Sunday, February 6, 2022

Zulueta v CA, G.R. No. 107383 [Case Digest]

 

Zulueta v CA,

G.R. No. 107383

Facts:

            Petitioner Cecilia Zulueta is the wife of private respondent Alfredo Martin. Petitioner entered the clinic of her husband, and in the presence of her mother, a driver and private respondent's secretary, forcibly opened the drawers and cabinet in her husband's clinic and took 157 documents consisting of private correspondence between Dr. Martin and his alleged paramours.

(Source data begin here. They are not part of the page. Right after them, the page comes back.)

- H2O + 1-phosphatidyl-1D-myo-inositol 3,5-bisphosphate (1-18:0, 2-16:1) => 2 H+ + phosphate + 1-phosphatidyl-1D-myo-inositol 3-phosphate (1-18:0, 2-16:1) in the cytoplasm. PI 3,5-P2 phosphatase (1-18:0, 2-16:1), cytoplasm (EC 3.1.3.-, 3.1.3.36), encoded by INP52 [YNL106C] or INP53 [YOR109W]. PMID 22345606. model.S(601,1860) curated (PR #222)
- H2O + 1-phosphatidyl-1D-myo-inositol 3-phosphate (1-18:0, 2-16:1) => 2 H+ + phosphate + 1-phosphatidyl-1D-myo-inositol (1-18:0, 2-16:1) in the cytoplasm. PI 3-P phosphatase (1-18:0, 2-16:1), cytoplasm (EC 3.1.3.-, 3.1.3.36, 3.1.3.64), encoded by YMR1 [YJR110W] or INP52 [YNL106C] or INP53 [YOR109W]. PMID 22345606. model.S(601,1796) curated (PR #222)
- H2O + 1-phosphatidyl-1D-myo-inositol 3,5-bisphosphate (1-18:1, 2-16:1) => 2 H+ + phosphate + 1-phosphatidyl-1D-myo-inositol 3-phosphate (1-18:1, 2-16:1) in the cytoplasm. PI 3,5-P2 phosphatase (1-18:1, 2-16:1), cytoplasm (EC 3.1.3.-, 3.1.3.36), encoded by INP52 [YNL106C] or INP53 [YOR109W]. PMID 22345606. model.S(601,1861) curated (PR #222)
- H2O + 1-phosphatidyl-1D-myo-inositol 3-phosphate (1-18:1, 2-16:1) => 2 H+ + phosphate + 1-phosphatidyl-1D-myo-inositol (1-18:1, 2-16:1) in the cytoplasm. PI 3-P phosphatase (1-18:1, 2-16:1), cytoplasm (EC 3.1.3.-, 3.1.3.36, 3.1.3.64), encoded by YMR1 [YJR110W] or INP52 [YNL106C] or INP53 [YOR109W]. PMID 22345606. model.S(601,1797) curated (PR #222)
- H2O + 1-phosphatidyl-1D-myo-inositol 3,5-bisphosphate (1-16:0, 2-18:1) => 2 H+ + phosphate + 1-phosphatidyl-1D-myo-inositol 3-phosphate (1-16:0, 2-18:1) in the cytoplasm. PI 3,5-P2 phosphatase (1-16:0, 2-18:1), cytoplasm (EC 3.1.3.-, 3.1.3.36), encoded by INP52 [YNL106C] or INP53 [YOR109W]. PMID 22345606. model.S(601,1862) curated (PR #222)
- H2O + 1-phosphatidyl-1D-myo-inositol 3-phosphate (1-16:0, 2-18:1) => 2 H+ + phosphate + 1-phosphatidyl-1D-myo-inositol (1-16:0, 2-18:1) in the cytoplasm. PI 3-P phosphatase (1-16:0, 2-18:1), cytoplasm (EC 3.1.3.-, 3.1.3.36, 3.1.3.64), encoded by YMR1 [YJR110W] or INP52 [YNL106C] or INP53 [YOR109W]. PMID 22345606. model.S(601,1798) curated (PR #222)
- H2O + 1-phosphatidyl-1D-myo-inositol 3,5-bisphosphate (1-16:1, 2-18:1) => 2 H+ + phosphate + 1-phosphatidyl-1D-myo-inositol 3-phosphate (1-16:1, 2-18:1) in the cytoplasm. PI 3,5-P2 phosphatase (1-16:1, 2-18:1), cytoplasm (EC 3.1.3.-, 3.1.3.36), encoded by INP52 [YNL106C] or INP53 [YOR109W]. PMID 22345606. model.S(601,1863) curated (PR #222)
- H2O + 1-phosphatidyl-1D-myo-inositol 3-phosphate (1-16:1, 2-18:1) => 2 H+ + phosphate + 1-phosphatidyl-1D-myo-inositol (1-16:1, 2-18:1) in the cytoplasm. PI 3-P phosphatase (1-16:1, 2-18:1), cytoplasm (EC 3.1.3.-, 3.1.3.36, 3.1.3.64), encoded by YMR1 [YJR110W] or INP52 [YNL106C] or INP53 [YOR109W]. PMID 22345606. model.S(601,1799) curated (PR #222)
- H2O + 1-phosphatidyl-1D-myo-inositol 3,5-bisphosphate (1-18:0, 2-18:1) => 2 H+ + phosphate + 1-phosphatidyl-1D-myo-inositol 3-phosphate (1-18:0, 2-18:1) in the cytoplasm. PI 3,5-P2 phosphatase (1-18:0, 2-18:1), cytoplasm (EC 3.1.3.-, 3.1.3.36), encoded by INP52 [YNL106C] or INP53 [YOR109W]. PMID 22345606. model.S(601,1864) curated (PR #222)
blankName (saracardoso/Metabolic_Models): Beta oxidation of unsaturated fatty acids (n-7) (peroxisomal)
Organism: Homo sapiens
8 reactions and 9 genes.

- (13Z)-eicosenoyl-CoA + O2 -> H2O2 + trans,cis-2,13-eicosadienoyl-CoA in the peroxisome. MAR03356 (EC 1.3.3.6), encoded by ACOX3 or ACOX1.
- H2O + trans,cis-2,13-eicosadienoyl-CoA -> 3(S)-hydroxy-13-cis-eicosenoyl-CoA in the peroxisome. MAR03357 (EC 4.2.1.17), encoded by HADHA and EHHADH and ECI1 and ECI2.
- 3(S)-hydroxy-13-cis-eicosenoyl-CoA + NAD+ -> 3-oxo-13-cis-eicosenoyl-CoA + H+ + NADH in the peroxisome. MAR03358 (EC 1.1.1.35, 1.1.1.211), encoded by ACAA1 and EHHADH and HSD17B4.
- 3-oxo-13-cis-eicosenoyl-CoA + CoA -> acetyl-CoA + cis-vaccenoyl-CoA in the peroxisome. MAR03359 (EC 2.3.1.16), encoded by ACAA1 and MYO5B.
- cis-vaccenoyl-CoA + O2 -> H2O2 + trans,cis-octadeca-2,11-dienoyl-CoA in the peroxisome. MAR03360 (EC 1.3.3.6), encoded by ACOX3 or ACOX1.
- H2O + trans,cis-octadeca-2,11-dienoyl-CoA -> (S)-3-hydroxy-11-cis-octadecenoyl-CoA in the peroxisome. MAR03361 (EC 4.2.1.17), encoded by HADHA and EHHADH and ECI1 and ECI2.
- (S)-3-hydroxy-11-cis-octadecenoyl-CoA + NAD+ -> 3-oxo-11-cis-octadecenoyl-CoA + H+ + NADH in the peroxisome. MAR03362 (EC 1.1.1.35, 1.1.1.211), encoded by ACAA1 and EHHADH and HSD17B4.
- 3-oxo-11-cis-octadecenoyl-CoA + CoA -> acetyl-CoA + palmitoleoyl-CoA in the peroxisome. MAR03363 (EC 2.3.1.16), encoded by ACAA1 and MYO5B.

            Dr. Martin brought this action below for recovery of the documents and papers and for damages against petitioner. RTC rendered judgment in favor of Dr. Martin. CA affirmed the decision of RTC. Said documents were used against Dr. Martin in the administrative case.

 

Issue:

            Whether or not the documents admissible as evidence in administrative case.

Held:

            NO. The constitutional injunction declaring "the privacy of communication and correspondence [to be] inviolable" is no less applicable simply because it is the wife (who thinks herself aggrieved by her husband's infidelity) who is the party against whom the constitutional provision is to be enforced.

The intimacies between husband and wife do not justify any one of them in breaking the drawers and cabinets of the other and in ransacking them for any telltale evidence of marital infidelity. A person, by contracting marriage, does not shed his/her integrity or his right to privacy as an individual and the constitutional protection is ever available to him or to her.